**WHAT THE TASK REQUIRES**.
Return, word for word, the lines of the listing below from the one with "- ATP1B3P1 (ATPase" through the one with "Study: PMID:20421987", and no other lines.

**SOURCE RECORDS**.
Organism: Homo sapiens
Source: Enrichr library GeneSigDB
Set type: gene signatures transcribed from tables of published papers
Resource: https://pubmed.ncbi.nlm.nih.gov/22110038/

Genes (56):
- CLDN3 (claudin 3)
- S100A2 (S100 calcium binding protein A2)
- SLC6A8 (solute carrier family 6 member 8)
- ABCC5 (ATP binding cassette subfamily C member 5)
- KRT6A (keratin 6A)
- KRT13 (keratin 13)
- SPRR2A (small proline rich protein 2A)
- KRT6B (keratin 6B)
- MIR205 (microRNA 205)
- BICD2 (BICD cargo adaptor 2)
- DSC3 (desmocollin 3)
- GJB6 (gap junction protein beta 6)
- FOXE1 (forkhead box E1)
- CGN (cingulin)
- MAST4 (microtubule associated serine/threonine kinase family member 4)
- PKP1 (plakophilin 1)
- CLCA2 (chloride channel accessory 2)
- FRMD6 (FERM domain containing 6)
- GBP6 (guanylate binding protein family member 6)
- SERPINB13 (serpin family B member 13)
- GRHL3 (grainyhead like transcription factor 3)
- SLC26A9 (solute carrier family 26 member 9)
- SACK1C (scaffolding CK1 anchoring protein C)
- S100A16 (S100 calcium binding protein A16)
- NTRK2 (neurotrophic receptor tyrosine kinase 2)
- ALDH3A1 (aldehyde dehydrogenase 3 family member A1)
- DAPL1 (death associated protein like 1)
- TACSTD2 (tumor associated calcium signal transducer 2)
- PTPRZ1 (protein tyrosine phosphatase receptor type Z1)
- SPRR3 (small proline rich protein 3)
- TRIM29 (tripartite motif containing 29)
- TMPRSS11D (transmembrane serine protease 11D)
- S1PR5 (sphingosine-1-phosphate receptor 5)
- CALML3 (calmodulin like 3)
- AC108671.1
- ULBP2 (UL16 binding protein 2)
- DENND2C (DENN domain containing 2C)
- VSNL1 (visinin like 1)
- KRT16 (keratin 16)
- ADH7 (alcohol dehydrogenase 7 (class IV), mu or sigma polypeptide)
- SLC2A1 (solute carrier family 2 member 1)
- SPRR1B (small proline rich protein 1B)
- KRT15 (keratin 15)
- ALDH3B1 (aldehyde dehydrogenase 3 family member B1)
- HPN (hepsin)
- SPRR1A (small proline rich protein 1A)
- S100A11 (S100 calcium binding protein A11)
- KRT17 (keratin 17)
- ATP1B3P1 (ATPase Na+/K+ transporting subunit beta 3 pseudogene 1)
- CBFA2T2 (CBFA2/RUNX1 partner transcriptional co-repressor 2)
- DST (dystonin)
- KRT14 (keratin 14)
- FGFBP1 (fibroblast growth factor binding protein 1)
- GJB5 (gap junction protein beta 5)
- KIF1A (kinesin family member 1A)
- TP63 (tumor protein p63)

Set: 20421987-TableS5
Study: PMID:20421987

--

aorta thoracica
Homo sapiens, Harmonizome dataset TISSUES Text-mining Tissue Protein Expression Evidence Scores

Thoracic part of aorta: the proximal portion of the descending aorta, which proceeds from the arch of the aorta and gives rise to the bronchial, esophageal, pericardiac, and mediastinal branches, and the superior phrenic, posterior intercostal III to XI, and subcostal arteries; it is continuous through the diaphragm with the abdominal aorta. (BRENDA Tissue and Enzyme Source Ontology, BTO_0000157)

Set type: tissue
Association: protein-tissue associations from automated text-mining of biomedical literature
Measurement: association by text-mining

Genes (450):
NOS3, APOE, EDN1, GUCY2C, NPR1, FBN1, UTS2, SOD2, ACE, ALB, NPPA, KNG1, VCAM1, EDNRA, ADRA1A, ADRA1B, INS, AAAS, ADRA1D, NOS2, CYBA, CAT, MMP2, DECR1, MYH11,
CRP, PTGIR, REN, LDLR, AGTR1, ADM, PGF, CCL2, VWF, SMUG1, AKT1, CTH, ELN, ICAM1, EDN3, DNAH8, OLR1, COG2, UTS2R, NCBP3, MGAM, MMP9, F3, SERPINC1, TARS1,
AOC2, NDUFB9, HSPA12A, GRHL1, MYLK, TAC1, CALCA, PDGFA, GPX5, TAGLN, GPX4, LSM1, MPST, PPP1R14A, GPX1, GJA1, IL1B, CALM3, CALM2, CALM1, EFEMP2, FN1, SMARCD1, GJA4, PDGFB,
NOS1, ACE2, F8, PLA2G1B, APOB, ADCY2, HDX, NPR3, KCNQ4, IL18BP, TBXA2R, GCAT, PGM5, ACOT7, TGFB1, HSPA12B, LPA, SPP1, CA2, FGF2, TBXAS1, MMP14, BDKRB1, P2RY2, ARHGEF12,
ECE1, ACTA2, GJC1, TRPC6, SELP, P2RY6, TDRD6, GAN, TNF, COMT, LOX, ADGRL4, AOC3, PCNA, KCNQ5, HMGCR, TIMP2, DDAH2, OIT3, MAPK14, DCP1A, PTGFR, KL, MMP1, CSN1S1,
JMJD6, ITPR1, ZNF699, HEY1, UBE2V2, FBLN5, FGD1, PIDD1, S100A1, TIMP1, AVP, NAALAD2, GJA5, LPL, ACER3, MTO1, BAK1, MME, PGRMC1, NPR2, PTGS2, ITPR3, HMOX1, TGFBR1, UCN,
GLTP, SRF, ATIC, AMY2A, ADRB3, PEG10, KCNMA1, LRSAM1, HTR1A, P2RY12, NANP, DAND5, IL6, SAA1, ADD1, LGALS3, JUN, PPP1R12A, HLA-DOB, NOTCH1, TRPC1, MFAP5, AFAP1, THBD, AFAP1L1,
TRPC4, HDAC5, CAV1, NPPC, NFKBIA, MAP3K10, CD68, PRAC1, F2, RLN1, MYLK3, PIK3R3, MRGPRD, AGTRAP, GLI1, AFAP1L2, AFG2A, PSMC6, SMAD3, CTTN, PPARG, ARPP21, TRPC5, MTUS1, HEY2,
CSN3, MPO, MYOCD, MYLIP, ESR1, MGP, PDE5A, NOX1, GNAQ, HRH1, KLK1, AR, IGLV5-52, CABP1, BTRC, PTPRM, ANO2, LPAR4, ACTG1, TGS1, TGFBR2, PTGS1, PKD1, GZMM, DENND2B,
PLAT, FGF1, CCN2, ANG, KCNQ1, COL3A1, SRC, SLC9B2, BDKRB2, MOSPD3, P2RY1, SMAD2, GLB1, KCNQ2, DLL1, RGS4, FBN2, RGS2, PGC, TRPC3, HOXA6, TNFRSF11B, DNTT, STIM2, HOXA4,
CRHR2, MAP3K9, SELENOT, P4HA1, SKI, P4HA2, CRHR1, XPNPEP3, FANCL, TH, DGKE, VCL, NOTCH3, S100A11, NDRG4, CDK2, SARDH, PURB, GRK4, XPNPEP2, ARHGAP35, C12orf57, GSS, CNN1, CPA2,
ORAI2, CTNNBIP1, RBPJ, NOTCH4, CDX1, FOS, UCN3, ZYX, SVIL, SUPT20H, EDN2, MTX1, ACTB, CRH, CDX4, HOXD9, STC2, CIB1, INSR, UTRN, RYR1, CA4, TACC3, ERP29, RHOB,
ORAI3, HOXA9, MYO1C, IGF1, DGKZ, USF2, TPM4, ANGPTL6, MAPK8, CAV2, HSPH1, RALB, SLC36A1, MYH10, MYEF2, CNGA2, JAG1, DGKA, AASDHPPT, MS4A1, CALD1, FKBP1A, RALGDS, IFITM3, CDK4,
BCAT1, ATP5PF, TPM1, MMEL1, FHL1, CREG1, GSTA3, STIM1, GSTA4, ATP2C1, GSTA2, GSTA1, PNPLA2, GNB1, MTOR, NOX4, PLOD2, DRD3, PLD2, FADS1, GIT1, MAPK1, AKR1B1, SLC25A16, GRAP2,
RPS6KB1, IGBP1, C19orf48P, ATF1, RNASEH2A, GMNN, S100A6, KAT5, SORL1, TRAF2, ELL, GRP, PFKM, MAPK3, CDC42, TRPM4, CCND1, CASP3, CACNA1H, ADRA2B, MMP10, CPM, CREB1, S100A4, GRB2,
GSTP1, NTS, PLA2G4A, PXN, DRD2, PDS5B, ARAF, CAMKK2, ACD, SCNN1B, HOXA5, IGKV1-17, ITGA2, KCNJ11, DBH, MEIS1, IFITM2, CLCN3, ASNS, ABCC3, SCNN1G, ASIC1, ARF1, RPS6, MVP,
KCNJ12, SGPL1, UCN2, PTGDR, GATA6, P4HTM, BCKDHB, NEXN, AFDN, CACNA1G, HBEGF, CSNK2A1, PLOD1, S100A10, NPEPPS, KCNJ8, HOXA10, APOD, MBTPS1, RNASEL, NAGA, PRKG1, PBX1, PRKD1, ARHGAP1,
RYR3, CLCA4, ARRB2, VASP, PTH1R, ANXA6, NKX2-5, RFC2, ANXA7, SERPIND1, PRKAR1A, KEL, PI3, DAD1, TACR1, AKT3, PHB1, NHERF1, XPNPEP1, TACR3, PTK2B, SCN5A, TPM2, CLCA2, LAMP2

**RESULT BELOW**.
- ATP1B3P1 (ATPase Na+/K+ transporting subunit beta 3 pseudogene 1)
- CBFA2T2 (CBFA2/RUNX1 partner transcriptional co-repressor 2)
- DST (dystonin)
- KRT14 (keratin 14)
- FGFBP1 (fibroblast growth factor binding protein 1)
- GJB5 (gap junction protein beta 5)
- KIF1A (kinesin family member 1A)
- TP63 (tumor protein p63)

Set: 20421987-TableS5
Study: PMID:20421987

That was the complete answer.